Pharmacists have not only contested the amount reimbursed under Medicaid for a drug's acquisition cost, but also challenged the adequacy of the dispensing fees. State Medicaid agencies determine the dispensing fees paid to pharmacies, which leads to considerable variation in the amount of the fees from one state to another.

In Pennsylvania Pharmaceutical Association v. Department of Public Welfare, 542 F. Supp. 1349 (W.D. Pa. 1982), a group of pharmacists and Medicaid recipients contended that the dispensing fee and reimbursement costs paid to participating pharmacies were so low that they violated state and federal Medicaid requirements. When the lawsuit was brought, federal regulations provided that the state pay pharmacies a dispensing fee calculated on the basis of a statewide survey of the cost to dispense prescriptions. The plaintiffs argued that the state failed to conduct the pharmacy surveys in order to obtain the dispensing cost data and that, if the state had done so, it would have found the dispensing fee to be less than the cost to dispense. However, the court held that the regulation imposed no duty on the state to conduct the surveys. Moreover, stated the court, the intent of the surveys was to determine maximum reimbursements, which the state was not required to pay.

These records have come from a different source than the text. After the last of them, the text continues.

orange1.1g019484m.g, orange1.1g022953m.g, orange1.1g040145m.g, orange1.1g039804m.g, orange1.1g035813m.g, orange1.1g047004m.g, orange1.1g047884m.g, orange1.1g033214m.g, orange1.1g044801m.g, orange1.1g048762m.g, orange1.1g009279m.g, orange1.1g003941m.g, orange1.1g027726m.g, orange1.1g047519m.g, orange1.1g024499m.g, orange1.1g043478m.g, orange1.1g025529m.g, orange1.1g043680m.g, orange1.1g045467m.g, orange1.1g038542m.g, orange1.1g039934m.g, orange1.1g007273m.g, orange1.1g021623m.g, orange1.1g010047m.g, orange1.1g023231m.g,
orange1.1g009043m.g, orange1.1g001240m.g, orange1.1g023025m.g, orange1.1g027414m.g, orange1.1g045866m.g, orange1.1g039682m.g, orange1.1g046859m.g, orange1.1g041333m.g, orange1.1g008230m.g, orange1.1g046437m.g, orange1.1g039886m.g, orange1.1g008408m.g, orange1.1g031482m.g, orange1.1g002278m.g, orange1.1g040521m.g, orange1.1g013108m.g, orange1.1g040431m.g, orange1.1g027525m.g, orange1.1g035814m.g, orange1.1g038364m.g, orange1.1g037065m.g, orange1.1g007864m.g, orange1.1g047978m.g, orange1.1g016378m.g, orange1.1g039609m.g,
orange1.1g046384m.g, orange1.1g019682m.g, orange1.1g041661m.g, orange1.1g046159m.g, orange1.1g040050m.g, orange1.1g019186m.g, orange1.1g000912m.g, orange1.1g021436m.g, orange1.1g027852m.g, orange1.1g034866m.g, orange1.1g016015m.g, orange1.1g037404m.g, orange1.1g029101m.g, orange1.1g029885m.g, orange1.1g024941m.g, orange1.1g026017m.g, orange1.1g001020m.g, orange1.1g006162m.g, orange1.1g017502m.g, orange1.1g035399m.g, orange1.1g029869m.g, orange1.1g035812m.g, orange1.1g035831m.g, orange1.1g047281m.g, orange1.1g016643m.g,
orange1.1g024854m.g, orange1.1g014420m.g, orange1.1g009250m.g, orange1.1g004310m.g, orange1.1g044851m.g, orange1.1g017862m.g, orange1.1g025230m.g, orange1.1g034887m.g, orange1.1g040599m.g, orange1.1g048108m.g, orange1.1g031217m.g, orange1.1g037127m.g, orange1.1g008061m.g, orange1.1g039656m.g, orange1.1g027567m.g, orange1.1g018426m.g, orange1.1g002678m.g, orange1.1g025442m.g, orange1.1g014693m.g, orange1.1g005485m.g, orange1.1g036602m.g, orange1.1g011340m.g, orange1.1g002360m.g, orange1.1g044598m.g, orange1.1g002846m.g,
orange1.1g036785m.g, orange1.1g000928m.g, orange1.1g037210m.g, orange1.1g009203m.g, orange1.1g013007m.g, orange1.1g047320m.g, orange1.1g022702m.g, orange1.1g045609m.g, orange1.1g028654m.g, orange1.1g034002m.g, orange1.1g027607m.g, orange1.1g014092m.g, orange1.1g035826m.g, orange1.1g042290m.g, orange1.1g044382m.g, orange1.1g023816m.g, orange1.1g038121m.g, orange1.1g011107m.g, orange1.1g042175m.g, orange1.1g012694m.g, orange1.1g032551m.g, orange1.1g035010m.g, orange1.1g027472m.g, orange1.1g019620m.g, orange1.1g038972m.g,
orange1.1g014873m.g, orange1.1g023169m.g, orange1.1g048384m.g, orange1.1g031575m.g, orange1.1g040944m.g, orange1.1g017757m.g, orange1.1g030126m.g, orange1.1g037045m.g, orange1.1g040072m.g, orange1.1g039623m.g, orange1.1g013264m.g, orange1.1g038069m.g, orange1.1g024061m.g, orange1.1g008838m.g, orange1.1g022209m.g, orange1.1g027524m.g, orange1.1g043855m.g, orange1.1g034632m.g, orange1.1g041834m.g, orange1.1g005195m.g, orange1.1g018898m.g, orange1.1g048432m.g, orange1.1g033365m.g, orange1.1g018954m.g, orange1.1g042017m.g,
orange1.1g044041m.g, orange1.1g000350m.g, orange1.1g033163m.g, orange1.1g040585m.g, orange1.1g032000m.g, orange1.1g015328m.g, orange1.1g039695m.g, orange1.1g014198m.g, orange1.1g022420m.g, orange1.1g048701m.g, orange1.1g005125m.g, orange1.1g045023m.g, orange1.1g040327m.g, orange1.1g020268m.g, orange1.1g028809m.g, orange1.1g010529m.g, orange1.1g021795m.g, orange1.1g022327m.g, orange1.1g039254m.g, orange1.1g040255m.g, orange1.1g044020m.g, orange1.1g033123m.g, orange1.1g041893m.g, orange1.1g019333m.g

Regulon: orange1.1g021635m.g targets
Calcitonin-like ligand receptors

Organism: Sus scrofa
Source: Reactome R-SSC-419812

Inferred computationally, by protein orthology, from the curated human pathway; names of forms and residue numbers follow that pathway's proteins.

PMID: 9646295, 14706825, 3317417, 8387282, 12037140, 10519914

Parent pathway: Class B/2 (Secretin family receptors)

Steps (the source gives no order):

(1) CALCA(83-119) binds CALCA antibodies
Inputs: CALCA antibodies + CALCB
Outputs: CALCA(83-119):CALCA antibodies
Takes place in: extracellular region
Where:
  CALCA antibodies = any of fremanezumab (9208), galcanezumab (HWT), eptinezumab (10694)
  CALCA(83-119):CALCA antibodies = complex of CALCA antibodies, CALCB
PMID: 29171818, 29255900, 26432182, 25297013, 29697153, 32266704, 32145209

(2) The adrenomedullin receptor can bind adrenomedullin and intermedin
Inputs: ADM,ADM2 [extracellular region] + Adrenomedullin receptor [plasma membrane]
Outputs: Adrenomedullin receptor:ADM,ADM2 [plasma membrane]
Where:
  ADM,ADM2 = any of ADM(95-146), ADM2(101-147)
  Adrenomedullin receptor = any of CALCRL:RAMP2, CALCRL:RAMP3
  CALCRL:RAMP2 = complex of CALCRL, RAMP2
  CALCRL:RAMP3 = complex of CALCRL, RAMP3
  Adrenomedullin receptor:ADM,ADM2 = complex of ADM,ADM2, Adrenomedullin receptor
PMID: 14615490, 11693189, 10217420, 9620797, 8387282

Members (9): 10694, 9208, ADM, ADM2, CALCB, CALCRL, HWT, RAMP2, RAMP3
Organism: Davidia involucrata
Source: MapMan bin assignment (PLAZA 5.0)

Genes assigned to this bin (11):
Dinv43525, Dinv20030, Dinv40731, Dinv16726, Dinv43968, Dinv17356, Dinv20642, Dinv17820, Dinv05452, Dinv35087, Dinv38577

MapMan bin: Solute transport > carrier-mediated transport > DMT superfamily > NST-TPT group > phosphometabolite transporter (TPT/PPT/GPT/XPT)
Identifier: 24.2.1.1.1
Parent terms: is a Solute transport > carrier-mediated transport > DMT superfamily > NST-TPT group
Porphyrin metabolism - Rissa tridactyla (black-legged kittiwake)
KEGG pathway rtd00860
Organism: Rissa tridactyla (black-legged kittiwake) (Eukaryotes > Animals > Birds > other Neoaves)
Class: Metabolism > Metabolism of cofactors and vitamins

Heme biosynthesis, animals and fungi, glycine => heme (module M00868, complete in this genome)
1. Glycine => 5-Aminolevulinate. Succinyl-CoA + Glycine <=> 5-Aminolevulinate + CoA + CO2 (R00830, EC 2.3.1.37). Catalysed by 5-aminolevulinate synthase: ALAS1 (128915749).
2. 5-Aminolevulinate => Porphobilinogen. 2 5-Aminolevulinate <=> Porphobilinogen + 2 H2O (R00036, EC 4.2.1.24). Catalysed by porphobilinogen synthase: ALAD (128917468).
3. Porphobilinogen => Hydroxymethylbilane. 4 Porphobilinogen + H2O <=> Hydroxymethylbilane + 4 Ammonia (R00084, EC 2.5.1.61). Catalysed by hydroxymethylbilane synthase: HMBS (128918603).
4. Hydroxymethylbilane => Uroporphyrinogen III. Hydroxymethylbilane <=> Uroporphyrinogen III + H2O (R03165, EC 4.2.1.75). Catalysed by uroporphyrinogen-III synthase: UROS (128911953).
5. Uroporphyrinogen III => Coproporphyrinogen III. Uroporphyrinogen III <=> Coproporphyrinogen III + 4 CO2 (R03197, EC 4.1.1.37). Catalysed by uroporphyrinogen decarboxylase: UROD (128913418).
6. Coproporphyrinogen III => Protoporphyrinogen IX. Coproporphyrinogen III + Oxygen <=> Protoporphyrinogen IX + 2 CO2 + 2 H2O (R03220, EC 1.3.3.3). Catalysed by coproporphyrinogen III oxidase: CPOX (128912675).
7. Protoporphyrinogen IX => Protoporphyrin. Protoporphyrinogen IX + 3 Oxygen <=> Protoporphyrin + 3 Hydrogen peroxide (R03222, EC 1.3.3.4). Catalysed by protoporphyrinogen/coproporphyrinogen III oxidase: PPOX (128901023).
8. Protoporphyrin => Heme. Protoporphyrin + Fe2+ <=> Heme + 2 H+ (R00310, EC 4.98.1.1). Catalysed by protoporphyrin/coproporphyrin ferrochelatase: 128901938, 128902247.

Heme biosynthesis, bacteria, glutamyl-tRNA => coproporphyrin III => heme (module M00926, partly present)
1. L-Glutamyl-tRNA(Glu) => (S)-4-Amino-5-oxopentanoate. Reaction R04109. No gene of this genome is placed on this step.
2. (S)-4-Amino-5-oxopentanoate => 5-Aminolevulinate. Reaction R02272. No gene of this genome is placed on this step.
3. 5-Aminolevulinate => Porphobilinogen. Reaction R00036 (ALAD), as in step 2 of module M00868.
4. Porphobilinogen => Hydroxymethylbilane. Reaction R00084 (HMBS), as in step 3 of module M00868.
5. Hydroxymethylbilane => Uroporphyrinogen III. Reaction R03165 (UROS), as in step 4 of module M00868.
6. Uroporphyrinogen III => Coproporphyrinogen III. Reaction R03197 (UROD), as in step 5 of module M00868.
7. Coproporphyrinogen III => Coproporphyrin III. Coproporphyrinogen III + 3 Oxygen <=> Coproporphyrin III + 3 Hydrogen peroxide (R04178, EC 1.3.3.15). Catalysed by protoporphyrinogen/coproporphyrinogen III oxidase: PPOX.
8. Coproporphyrin III => Fe-coproporphyrin III. Fe-coproporphyrin III + 2 H+ <=> Coproporphyrin III + Fe2+ (R11329, EC 4.99.1.9). Catalysed by protoporphyrin/coproporphyrin ferrochelatase: 128901938, 128902247.
9. Fe-coproporphyrin III => Heme. Reaction R11522. No gene of this genome is placed on this step.

Further reactions
* L-Glutamate => L-Glutamyl-tRNA(Glu). tRNA(Glu) + L-Glutamate + ATP <=> L-Glutamyl-tRNA(Glu) + Diphosphate + AMP (R05578, EC 6.1.1.17). Catalysed by glutamyl-tRNA synthetase: EARS2 (128914260); bifunctional glutamyl/prolyl-tRNA synthetase: EPRS1 (128907038).
* Cob(II)yrinate a,c diamide => Adenosyl cobyrinate a,c diamide. 2 ATP + 2 Cob(II)yrinate a,c diamide + [Reduced NADPH---hemoprotein reductase] <=> 2 Triphosphate + 2 Adenosyl cobyrinate a,c diamide + [Oxidized NADPH---hemoprotein reductase] (R12184, EC 2.5.1.17). Catalysed by cob(I)alamin adenosyltransferase: MMAB (128916923).
* Cob(I)yrinate a,c diamide => Adenosyl cobyrinate a,c diamide. Cob(I)yrinate a,c diamide + ATP <=> Adenosyl cobyrinate a,c diamide + Triphosphate (R05220, EC 2.5.1.17). Catalysed by cob(I)alamin adenosyltransferase: MMAB.
* Uroporphyrinogen I => Coproporphyrinogen I. Uroporphyrinogen I <=> Coproporphyrinogen I + 4 CO2 (R04972, EC 4.1.1.37). Catalysed by uroporphyrinogen decarboxylase: UROD.
* Heme <=> Biliverdin + Fe2+. Heme + 3 [Reduced NADPH---hemoprotein reductase] + 3 Oxygen <=> Biliverdin + CO + Fe2+ + 3 [Oxidized NADPH---hemoprotein reductase] + 3 H2O (R00311, EC 1.14.14.18). Catalysed by heme oxygenase 1: HMOX1 (128904117); heme oxygenase 2: HMOX2 (128914313).
* Fe2+ => Fe3+. Oxygen + 4 Fe2+ + 4 H+ <=> 4 Fe3+ + 2 H2O (R00078, EC 1.16.3.1). Catalysed by ferritin heavy chain: FTH1 (128908398); ceruloplasmin: CP (128910968); hephaestin: HEPHL1 (128914137), HEPH (128914730); frataxin: FXN (128902535).
* Biliverdin => Bilirubin. Bilirubin + NAD+ <=> Biliverdin + NADH + H+ (R02391, EC 1.3.1.24). Catalysed by biliverdin reductase: BLVRA (128905863); biliverdin reductase / flavin reductase: BLVRB (128903851).
* Bilirubin => Bilirubin beta-diglucuronide. 2 UDP-glucuronate + Bilirubin <=> 2 UDP + Bilirubin beta-diglucuronide (R02389, EC 2.4.1.17). Catalysed by glucuronosyltransferase: 128909737, 128912751, 128912753, 128912754.
* Bilirubin beta-diglucuronide => D-Urobilinogen. Bilirubin beta-diglucuronide + 2 H2O + 3 Reduced acceptor <=> D-Urobilinogen + 2 D-Glucuronate + 3 Acceptor (R04979, EC 3.2.1.31). Catalysed by beta-glucuronidase: GUSB (128912356).
* Biliverdin => Bilirubin. Bilirubin + NADP+ <=> Biliverdin + NADPH + H+ (R02393, EC 1.3.1.24). Catalysed by biliverdin reductase: BLVRA; biliverdin reductase / flavin reductase: BLVRB.
* Heme => Cytochrome c. Cytochrome c <=> Apocytochrome c + Heme (R02480, EC 4.4.1.17). Catalysed by cytochrome c heme-lyase: 128913912.
* Heme => Heme O. Heme + H2O + trans,trans-Farnesyl diphosphate <=> Heme O + Diphosphate (R07411, EC 2.5.1.141). Catalysed by heme o synthase: 128917909.
* Heme O => Heme A. Heme O + H2O + 2 Acceptor <=> Heme A + 2 Reduced acceptor (R07412, EC 1.17.99.9). Catalysed by heme a synthase: COX15 (128910789).
* Cob(I)alamin => Cobamide coenzyme. ATP + Cob(I)alamin <=> Triphosphate + Cobamide coenzyme (R01492, EC 2.5.1.17). Catalysed by cob(I)alamin adenosyltransferase: MMAB.
* Cobinamide => Adenosyl cobinamide. ATP + Cobinamide <=> Triphosphate + Adenosyl cobinamide (R07268, EC 2.5.1.17). Catalysed by cob(I)alamin adenosyltransferase: MMAB.

Modules complete in this genome
* Heme biosynthesis, animals and fungi, glycine => heme (M00868)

The plaintiffs also argued that the low reimbursement schedule discouraged many pharmacies from participating in the program, thus denying Medicaid recipients adequate access as required by law. (Medicaid law requires that the fees to providers be high enough to ensure that an adequate number of providers participate in the state Medicaid program to serve recipients.) The court responded that Congress enacted Medicaid to provide healthcare for the poor and aged, not to subsidize or benefit healthcare providers. The state has no duty to guarantee that providers receive a profit. "If a provider finds participation in the program unprofitable, he should withdraw from the program" (542 F. Supp. at 1356).

The 1987 regulations eliminated the provision that states conduct periodic cost surveys. This elimination was hardly a substantial change, in view of the Pennsylvania decision and the fact that pharmacies were reimbursed inadequately, even in many of the states that did perform the surveys. In Massachusetts Pharmaceutical Association v. Rate Setting Commission, 438 N.E.2d 1072 (Mass. 1982), the court held that, as long as the agency did not act arbitrarily and capriciously, the adequacy of the reimbursement rate could not be challenged. These decisions were typical of pharmacists' lack of success in challenging reimbursement rates.

Tamper-Resistant Prescription Pads

In 2007, Congress passed the U.S. Troop Readiness, Veterans' Care, Katrina Recovery, and Iraq Accountability Appropriations Act that, surprisingly, included a provision that written (not including electronic, oral, or fax) prescriptions must be executed on a tamper-resistant pad. The requirement was to go into effect on October 1, 2007, but pharmacy and physician organizations vehemently protested that they could not comply by that date, and Congress extended the deadline to October 1, 2008. To be considered tamper resistant, the prescription form must contain one or more industry-recognized features designed to prevent:

  • Unauthorized copying of a completed or blank prescription pad

  • Erasure or modification of information written on the prescription pad by the prescriber

  • The use of counterfeit prescription pads in order to be considered tamper resistant by a state

Emergency fills are permitted as long as a prescriber provides a verbal, faxed, electronic, or compliant written prescription within 72 hours.